Although your interpretation works as well.
Admin
Ummm... Maybe going off on a tangent here, but where does the sys admin fit into all this? Surely s/he would have final say and the authority to keep all IT resources working and used correctly - and then I'd like to see Mr. "the world revolves around me" say or do anything.
The fact that the sys admin wasn't made aware of the 'fault' was probably the first mistake Bob made!
Admin
Sounds far more like he was competing with everyone else for scarce funding and his little print job was just a way of holding up other people's applications causing some to miss the deadline, increasing the likelihood of his project being approved.
I mean honestly, though it may be possible to use Post Script to perform some computation, how are you going to get the result? Print it out then take a photo of each page sitting on a wooden table, submit it to a cloud based OCR service.
Admin
Son, we live in a world with print servers, and those print servers need to be guarded by word documents with writing.
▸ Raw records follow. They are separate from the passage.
L_LACt2rpp: L-Lactate Reversible Transport via Proton Symport, periplasmatic | H+ [periplasm] + L-lactate [periplasm] ⇌ H+ [cytosol] + L-lactate [cytosol] | several | - | - | -
LCTStex: Lactose diffusion extracellular to periplasm | Lactose [extracellular space] ⇌ Lactose [periplasm] | several | - | - | -
LCTSabcpp: lactose transport via ABC system (import), periplasmatic | ATP [cytosol] + H2O [cytosol] + Lactose [periplasm] → ADP [cytosol] + H+ [cytosol] + Lactose [cytosol] + phosphate [cytosol] | several | - | - | -
LEU_Ltex: L-leucine diffusion extracellular to periplasm | L-leucine [extracellular space] ⇌ L-leucine [periplasm] | several | - | - | -
LEUt2rpp: L-leucine reversible transport via proton symport, periplasmatic | H+ [periplasm] + L-leucine [periplasm] ⇌ H+ [cytosol] + L-leucine [cytosol] | several | - | - | -
MALTTRtex: maltotriose diffusion extracellular to periplasm | maltotriose [extracellular space] ⇌ maltotriose [periplasm] | several | - | - | -
MALTTRabcpp: Maltotriose transport via ABC system, periplasmatic | ATP [cytosol] + H2O [cytosol] + maltotriose [periplasm] → ADP [cytosol] + H+ [cytosol] + maltotriose [cytosol] + phosphate [cytosol] | several | 3.6.3 | - | -
MALTtex: Maltose diffusion extracellular to periplasm | Maltose [extracellular space] ⇌ Maltose [periplasm] | several | - | - | -
MALTabcpp: maltose transport via ABC system, periplasmatic | ATP [cytosol] + H2O [cytosol] + Maltose [periplasm] → ADP [cytosol] + H+ [cytosol] + Maltose [cytosol] + phosphate [cytosol] | several | 3.6.3.19 | - | -
MANTRtex: mannotriose (beta-1,4) diffusion extracellular to periplasm | mannotriose (beta-1,4) [extracellular space] ⇌ mannotriose (beta-1,4) [periplasm] | several | - | - | -
MANTRabcpp: mannotriose transport via ABC transporter, periplasmatic | ATP [cytosol] + H2O [cytosol] + mannotriose (beta-1,4) [periplasm] → ADP [cytosol] + H+ [cytosol] + mannotriose (beta-1,4) [cytosol] + phosphate [cytosol] | several | - | - | -
MANtex: D-Mannose diffusion extracellular to periplasm | D-Mannose [extracellular space] ⇌ D-Mannose [periplasm] | several | - | - | -
MANabcpp: mannose transport via ABC transporter, periplasmatic | ATP [cytosol] + H2O [cytosol] + D-Mannose [periplasm] → ADP [cytosol] + H+ [cytosol] + D-Mannose [cytosol] + phosphate [cytosol] | several | - | - | -
MELIBtex: Melibiose diffusion extracellular to periplasm | Melibiose [extracellular space] ⇌ Melibiose [periplasm] | several | - | - | -
MELIBabcpp: melibiose transport via ABC system (import), periplasmatic | ATP [cytosol] + H2O [cytosol] + Melibiose [periplasm] → ADP [cytosol] + H+ [cytosol] + Melibiose [cytosol] + phosphate [cytosol] | several | - | - | -
MET_Ltex: L-methionine diffusion extracellular to periplasm | L-methionine [extracellular space] ⇌ L-methionine [periplasm] | several | - | - | -
MG2tex: magnesium diffusion extracellular to periplasm | magnesium [extracellular space] ⇌ magnesium [periplasm] | several | - | - | -
MG2abcpp: magnesium transport via ABC system, periplasmatic | ATP [cytosol] + H2O [cytosol] + magnesium [periplasm] → ADP [cytosol] + H+ [cytosol] + magnesium [cytosol] + phosphate [cytosol] | several | - | - | -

I have a greater responsibility than you could possibly fathom... We use words like postscript and code; We use these words as the backbone of a life spent number crunching something... I have neither the time nor the inclination to explain myself to a man who rises and sleeps under the very blanket of print services I provide and then questions the manner in which I provide it. I would rather you just said thank you and stopped cancelling my print jobs. Otherwise, I would suggest you setup a print server and buy your own toner cartridges.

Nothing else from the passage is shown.